Fortunately, learning to knit socks two at a time is accompanied by patterns with clear diagrams and photographic illustrations. I found mine in Knitting Circles Around Socks by Antje Gillingham (Martingale & Company, publishers).

I’m happy to report I have successfully turned both heels. The most vexing problem has been confusing which of the four needle tips to use, then having to rip out and knit again previous rows after doing it wrong. I found one dropped stitch too, which is so far back at the beginning there is no way in hell I will rip out my work to redo it. I’ll simply learn to live with it.

If only nursing mistakes were as inconsequential. Who wouldn’t go back in time and fix the med error, rephrase the statement that made you sound dumb in front of coworkers, or treat differently the symptom, which turned out more significant than you realized at the time? Wouldn’t it be great if we could rip out our mistakes and knit them again like stitches dropped from a pair of needles?

We can’t.

Instead, I am aware of the importance my words carry when patients come to me with concerns or fears. I answer the same questions multiple times over the years of my career, but for the patient, their fears are new.  For everyone, I hope to get it right the first time: the right amount of compassion, the right understanding of the meaning of their words, the right kind of wisdom needed for a particular moment. If I get it wrong, coming across as abrupt, disinterested or intensifying fear rather than calming it, there is no going back to rip out stitches from the fabric created by my words and actions. They hang in our memories like dropped stitches; leaving an unsightly hole.

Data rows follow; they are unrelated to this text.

Alternate Carbon Metabolism in an organism or community that the file does not name
Subsystem of bin8.mdl (vicru93/Community-scale-metabolic-modelling-in-AD), a genome-scale metabolic model of an organism or community that the file does not name. It holds 10 reactions and 32 genes.
The model file names no subsystems; reactions are grouped by the subsystem or pathway that their identifiers have in BiGG, VMH, KEGG or MetaCyc.

reaction | equation | compartment | EC | gene rule | PMID
Lactose galactohydrolase | H2O + LACT <=> D-Glucose + Galactose | cytosol | 3.2.1.108, 3.2.1.23 | bin8_SPAdes_re-assembly_contigs.fa_assembly.RAST.CDS.1394 and bin8_SPAdes_re-assembly_contigs.fa_assembly.RAST.CDS.1394_mRNA and bin8_SPAdes_re-assembly_contigs.fa_assembly.RAST.CDS.1418 and bin8_SPAdes_re-assembly_contigs.fa_assembly.RAST.CDS.1365 and bin8_SPAdes_re-assembly_contigs.fa_assembly.RAST.CDS.141 and bin8_SPAdes_re-assembly_contigs.fa_assembly.RAST.CDS.1365_mRNA and bin8_SPAdes_re-assembly_contigs.fa_assembly.RAST.CDS.1399_mRNA and bin8_SPAdes_re-assembly_contigs.fa_assembly.RAST.CDS.232_mRNA and bin8_SPAdes_re-assembly_contigs.fa_assembly.RAST.CDS.1435_mRNA and bin8_SPAdes_re-assembly_contigs.fa_assembly.RAST.CDS.1645 and bin8_SPAdes_re-assembly_contigs.fa_assembly.RAST.CDS.1398_mRNA and bin8_SPAdes_re-assembly_contigs.fa_assembly.RAST.CDS.1418_mRNA and bin8_SPAdes_re-assembly_contigs.fa_assembly.RAST.CDS.232 and bin8_SPAdes_re-assembly_contigs.fa_assembly.RAST.CDS.1645_mRNA and bin8_SPAdes_re-assembly_contigs.fa_assembly.RAST.CDS.1435 and bin8_SPAdes_re-assembly_contigs.fa_assembly.RAST.CDS.1398 and bin8_SPAdes_re-assembly_contigs.fa_assembly.RAST.CDS.1399 and bin8_SPAdes_re-assembly_contigs.fa_assembly.RAST.CDS.141_mRNA | -
Maltodextrin glucosidase (maltopentaose) | H2O + Maltopentaose <=> D-Glucose + Maltotetraose | cytosol | - | bin8_SPAdes_re-assembly_contigs.fa_assembly.RAST.CDS.734_mRNA and bin8_SPAdes_re-assembly_contigs.fa_assembly.RAST.CDS.734 and bin8_SPAdes_re-assembly_contigs.fa_assembly.RAST.CDS.1419 and bin8_SPAdes_re-assembly_contigs.fa_assembly.RAST.CDS.1419_mRNA | -
Maltodextrin glucosidase (maltohexaose) | H2O + Maltohexaose <=> D-Glucose + Maltopentaose | cytosol | - | bin8_SPAdes_re-assembly_contigs.fa_assembly.RAST.CDS.734_mRNA and bin8_SPAdes_re-assembly_contigs.fa_assembly.RAST.CDS.734 and bin8_SPAdes_re-assembly_contigs.fa_assembly.RAST.CDS.1419 and bin8_SPAdes_re-assembly_contigs.fa_assembly.RAST.CDS.1419_mRNA | -
D-glucose aldose-ketose-isomerase | D-Glucose <=> D-Fructose | cytosol | 5.3.1.5 | bin8_SPAdes_re-assembly_contigs.fa_assembly.RAST.CDS.510 | -
Amylomaltase (maltohexaose) | Maltose + Maltohexaose <=> D-Glucose + Maltoheptaose | cytosol | 2.4.1.25 | bin8_SPAdes_re-assembly_contigs.fa_assembly.RAST.CDS.324 and bin8_SPAdes_re-assembly_contigs.fa_assembly.RAST.CDS.324_mRNA | -
Maltodextrin phosphorylase (maltopentaose) | Phosphate + Maltopentaose <=> Glucose-1-phosphate + Maltotetraose | cytosol | - | bin8_SPAdes_re-assembly_contigs.fa_assembly.RAST.CDS.1460_mRNA and bin8_SPAdes_re-assembly_contigs.fa_assembly.RAST.CDS.1460 | -
Maltodextrin phosphorylase (maltohexaose) | Phosphate + Maltohexaose <=> Glucose-1-phosphate + Maltopentaose | cytosol | - | bin8_SPAdes_re-assembly_contigs.fa_assembly.RAST.CDS.1460_mRNA and bin8_SPAdes_re-assembly_contigs.fa_assembly.RAST.CDS.1460 | -
D-mannose-6-phosphate aldose-ketose-isomerase | D-mannose-6-phosphate <=> D-fructose-6-phosphate | cytosol | 5.3.1.8 | bin8_SPAdes_re-assembly_contigs.fa_assembly.RAST.CDS.806_mRNA and bin8_SPAdes_re-assembly_contigs.fa_assembly.RAST.CDS.806 | -
Glycerone phosphate phosphohydrolase (alkaline optimum) | H2O + Glycerone-phosphate => Phosphate + Glycerone | cytosol | 3.1.3.2, 3.1.3.1 | bin8_SPAdes_re-assembly_contigs.fa_assembly.RAST.CDS.511_mRNA and bin8_SPAdes_re-assembly_contigs.fa_assembly.RAST.CDS.786 and bin8_SPAdes_re-assembly_contigs.fa_assembly.RAST.CDS.511 | -
UDP-N-acetyl-D-glucosamine pyrophosphohydrolase (periplasm) | N-Acetyl-D-glucosamine1-phosphate + 2 H+ + UMP => H2O + UDP-N-acetylglucosamine | cytosol | 3.6.1.45 | - | -

Genes: bin8_SPAdes_re-assembly_contigs.fa_assembly.RAST.CDS.734_mRNA, bin8_SPAdes_re-assembly_contigs.fa_assembly.RAST.CDS.734, bin8_SPAdes_re-assembly_contigs.fa_assembly.RAST.CDS.1419, bin8_SPAdes_re-assembly_contigs.fa_assembly.RAST.CDS.1419_mRNA, bin8_SPAdes_re-assembly_contigs.fa_assembly.RAST.CDS.1394, bin8_SPAdes_re-assembly_contigs.fa_assembly.RAST.CDS.1394_mRNA, bin8_SPAdes_re-assembly_contigs.fa_assembly.RAST.CDS.1418, bin8_SPAdes_re-assembly_contigs.fa_assembly.RAST.CDS.1365, bin8_SPAdes_re-assembly_contigs.fa_assembly.RAST.CDS.141, bin8_SPAdes_re-assembly_contigs.fa_assembly.RAST.CDS.1365_mRNA, bin8_SPAdes_re-assembly_contigs.fa_assembly.RAST.CDS.1399_mRNA, bin8_SPAdes_re-assembly_contigs.fa_assembly.RAST.CDS.232_mRNA, bin8_SPAdes_re-assembly_contigs.fa_assembly.RAST.CDS.1435_mRNA, bin8_SPAdes_re-assembly_contigs.fa_assembly.RAST.CDS.1645, bin8_SPAdes_re-assembly_contigs.fa_assembly.RAST.CDS.1398_mRNA, bin8_SPAdes_re-assembly_contigs.fa_assembly.RAST.CDS.1418_mRNA, bin8_SPAdes_re-assembly_contigs.fa_assembly.RAST.CDS.232, bin8_SPAdes_re-assembly_contigs.fa_assembly.RAST.CDS.1645_mRNA, bin8_SPAdes_re-assembly_contigs.fa_assembly.RAST.CDS.1435, bin8_SPAdes_re-assembly_contigs.fa_assembly.RAST.CDS.1398, bin8_SPAdes_re-assembly_contigs.fa_assembly.RAST.CDS.1399, bin8_SPAdes_re-assembly_contigs.fa_assembly.RAST.CDS.141_mRNA, bin8_SPAdes_re-assembly_contigs.fa_assembly.RAST.CDS.1460_mRNA, bin8_SPAdes_re-assembly_contigs.fa_assembly.RAST.CDS.1460, bin8_SPAdes_re-assembly_contigs.fa_assembly.RAST.CDS.510, bin8_SPAdes_re-assembly_contigs.fa_assembly.RAST.CDS.806_mRNA, bin8_SPAdes_re-assembly_contigs.fa_assembly.RAST.CDS.806, bin8_SPAdes_re-assembly_contigs.fa_assembly.RAST.CDS.511_mRNA, bin8_SPAdes_re-assembly_contigs.fa_assembly.RAST.CDS.786, bin8_SPAdes_re-assembly_contigs.fa_assembly.RAST.CDS.511, bin8_SPAdes_re-assembly_contigs.fa_assembly.RAST.CDS.324, bin8_SPAdes_re-assembly_contigs.fa_assembly.RAST.CDS.324_mRNA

Nursing is more complex than knitting two socks with four needles. Often, there’s no way to go back and fix our mistakes. Sometimes the best we can do is learning from errors, acquire the necessary grace, and live with the resulting holes in our socks.

*Update: I finished knitting my first pair of socks last night.  See photo.

My First Pair of Knitted Socks! photo: jparadisi 2012


4 Comments

  1. Loved this post! “Wouldn’t it be great if we could rip out our mistakes and knit them again like stitches dropped from a pair of needles?” Amen!